During the campaign, Palin enjoyed some time as her party’s most electrifying figure, overshadowing McCain. But things quickly turned. During a series of interviews, she revealed herself to be stunningly uninformed on crucial issues. She was lampooned mercilessly for her assertion that it was possible to see Russia from Alaska. Television viewers were taken aback by her inability to name even a single newspaper or magazine that she read with regularity.
As comedians mocked her – Saturday Night Live featured Tina Fey playing Sarah Palin, sometimes spoofing her using transcripts from actual interviews – Palin lashed out against what she called a “lamestream media” that was out of touch with real voters and biased against the right.
Even as she was enduring incoming criticism, Palin – like any good acolyte of Newt Gingrich – understood that it was effective politics to make the most blistering charges possible, even if the accusations veered from the truth.
The temperature on the campaign trail became so heated that at one notable moment, McCain felt the need to fact-check a supporter who expressed suspicion that Obama was “an Arab.” The Arizona senator corrected her, saying that his Democratic opponent was “a decent family man and citizen that I just happen to have disagreements with on fundamental issues, and that’s what this campaign is all about.”
McCain would later regret what his campaign had turned into. The Arizona lawmaker, who returned to the Senate after his loss to Obama, died a decade later, in 2018, his centrist politics rejected by his party. But in the years since their defeat, Palin has remained on the national stage, a star player in conservative media and reality television, which has helped preserve her voice in right-wing politics.
Indeed, Palin has perfected the art of disseminating baseless information taken from social media, circumventing mainstream outlets that maintained tighter editorial standards. She once famously accused President Obama of creating “death panels” through his Affordable Care Act, the health care bill which was his signature domestic policy achievement.
According to Steve Schmidt, who at the time was a prominent Republican campaign adviser for President George W. Bush, “She would say things that are simply not true, or things that were picked up from the internet. And this obliteration of fact from fiction, of truth from lie, has become now endemic in American politics.”

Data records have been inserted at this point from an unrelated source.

EMBL GEMs Granulicatella elegans ATCC 700633: Nucleotides and nucleic acids
Organism: Granulicatella elegans ATCC 700633
5 reactions and 1 gene.
The model file names no subsystems; reactions are grouped by the subsystem or pathway that their identifiers have in BiGG, VMH, KEGG or MetaCyc.

1. NAD kinase  GTP (NADK1), EC 2.7.1.23
   GTP + NAD+ => GDP + H+ + NADP+  (cytosol)
   Genes: WP_006702959.1

2. NAD kinase  dATP (NADK2), EC 2.7.1.23
   DATP + NAD+ => DADP + H+ + NADP+  (cytosol)
   Genes: WP_006702959.1

3. NAD kinase  dGTP (NADK3), EC 2.7.1.23
   DGTP + NAD+ => DGDP + H+ + NADP+  (cytosol)
   Genes: WP_006702959.1

4. NAD kinase  dCTP (NADK4), EC 2.7.1.23
   DCTP + NAD+ => DCDP + H+ + NADP+  (cytosol)
   Genes: WP_006702959.1

5. NAD kinase  dTTP (NADK5), EC 2.7.1.23
   DTTP + NAD+ => DTDP + H+ + NADP+  (cytosol)
   Genes: WP_006702959.1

Palin was a key figure when the Tea Party took hold in 2010, delivering keynote rallies and endorsing candidates to give the new renegades legitimacy. She was one of the first Republicans of national standing who railed against the Republican establishment for ignoring the new generation of conservatives. “The bigwigs in the machine,” she warned, “they’re driving me crazy because they’re too chicken to support the Tea Party candidates. The ideas of the Tea Party movement are the American ideals that will put us back to work.”

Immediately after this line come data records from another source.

# Carbapenem biosynthesis - Shigella flexneri 8401 (serotype 5b)
KEGG pathway sfv00332
Organism: Shigella flexneri 8401 (serotype 5b) (Prokaryotes > Bacteria > Enterobacteria > Shigella)
Class: Metabolism > Biosynthesis of other secondary metabolites

## Reactions
- L-Glutamate => L-Glutamyl 5-phosphate. ATP + L-Glutamate <=> ADP + L-Glutamyl 5-phosphate (R00239, EC 2.7.2.11). Catalysed by glutamate 5-kinase: proB (SFV_0286).
- L-Glutamyl 5-phosphate => L-Glutamate 5-semialdehyde. L-Glutamate 5-semialdehyde + Orthophosphate + NADP+ <=> L-Glutamyl 5-phosphate + NADPH + H+ (R03313, EC 1.2.1.41). Catalysed by glutamate-5-semialdehyde dehydrogenase: proA (SFV_0285).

And she was a big supporter of the Birther movement, praising Trump for elevating the spurious questioning of the legitimacy of the nation’s first Black president. When Trump – the biggest Birther of all – decided to run for president, Palin was early to endorse.
As Mary Trump, the niece from whom Trump is estranged, argued, Palin’s turn in the limelight helped to “soften the ground” for politicians who were “more openly extreme like Donald.”
Palin unleashed some extraordinarily toxic elements into the body politic, and they never disappeared. The Tea Party carried them forward on Capitol Hill and Donald Trump brought them to the world stage with his presidency.
Only time can tell how long the staying power of the toxic changes wrought by Palin will be. But there is no putting the genie back in the bottle.